On Fri, Jan 24, 2014 at 4:21 PM, Geoff Soper
<geoff(_dot_)procmail2401(_at_)alphaworks(_dot_)co(_dot_)uk> wrote:
Hi,
in various places within my procmail recipes I have the following string:
(^TO_|Delivered-To:)
How can I define this as a variable that I can use repeatedly in my recipes
and how do I include it in my recipes?
I'm not sure LuKreme actually answered your question ... his example
showed definitions of $NL and $WS for newline and whitespace but
didn't show any uses of them.
To define the pattern as a variable, you just use assignment syntax:
Delivered_TO = '(^TO_|Delivered-To:(.*[^-a-zA-Z0-9_.])?)'
(I've taken the liberty of fixing your pattern so that the scan of
Delivered-To: will behave like the rest of the headers examined by
^TO_)
Unlike the shell, procmail doesn't care about spaces around the "=",
use them or omit them as you please.

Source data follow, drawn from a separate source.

MapMan bin: Vesicle trafficking > ER export trafficking
Species: Lonicera japonica
Database: MapMan bin assignment (PLAZA 5.0)
Identifier: 22.1
Parent terms: is a Vesicle trafficking
Child terms with annotated genes: Vesicle trafficking > ER export trafficking > Coat protein II (COPII) coatomer machinery (17); Vesicle trafficking > ER export trafficking > protein cargo receptor activities (13); Vesicle trafficking > ER export trafficking > vesicle tethering (6)

Vesicle trafficking > ER export trafficking > Coat protein II (COPII) coatomer machinery (17):
- Lj2A218T55
- Lj6A295T8
- Lj6C348G1
- Lj6C654T4
- Lj6C688T13
- Lj7A537G48
- Lj7C406T13
- Lj7C575G6
- Lj8A263G42
- Lj9A511T54
- Lj9A642G52
- Lj9A642T48
- Lj9C218T9
- Lj9C416G10
- Lj9C524T17
- Lj9C612T2
- Lj9C614G15

Vesicle trafficking > ER export trafficking > protein cargo receptor activities (13):
- Lj1A798T46
- Lj1A891T70
- Lj3A1034G79
- Lj3A755T42
- Lj3C725G1
- Lj5A252T50
- Lj6A646T80
- Lj6A784T68
- Lj7A338G34
- Lj9A306T62
- Lj9A570T40
- Lju124A33T33
- Lju41A9T73

Vesicle trafficking > ER export trafficking > vesicle tethering (6):
- Lj1A1007T60
- Lj1A865T18
- Lj3C917T6
- Lj5A69T38
- Lj9A676G54
- Lj9P502T35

Capitalization in the variable
name doesn't matter either, some people prefer all-caps to
differentiate variables from other strings in the pattern more
plainly.
To use it in a recipe, you probably need to use braces around the variable name:
:0
* ${Delivered_TO}geoff\.procmail2401
procmail-stuff
You could instead put parens around the pattern that follows:
:0
* $Delivered_TO(geoff\.procmail2401)
procmail-stuff
Either one will separate the "TO" from the "geoff", otherwise procmail
would try to look up "Delivered_TOgeoff" as the variable name and find
nothing.
As a last note, because $name is expanded as a variable reference, you
may sometimes have to use ($)name if you want to match a two-line
string that has "name" at the start of the second line.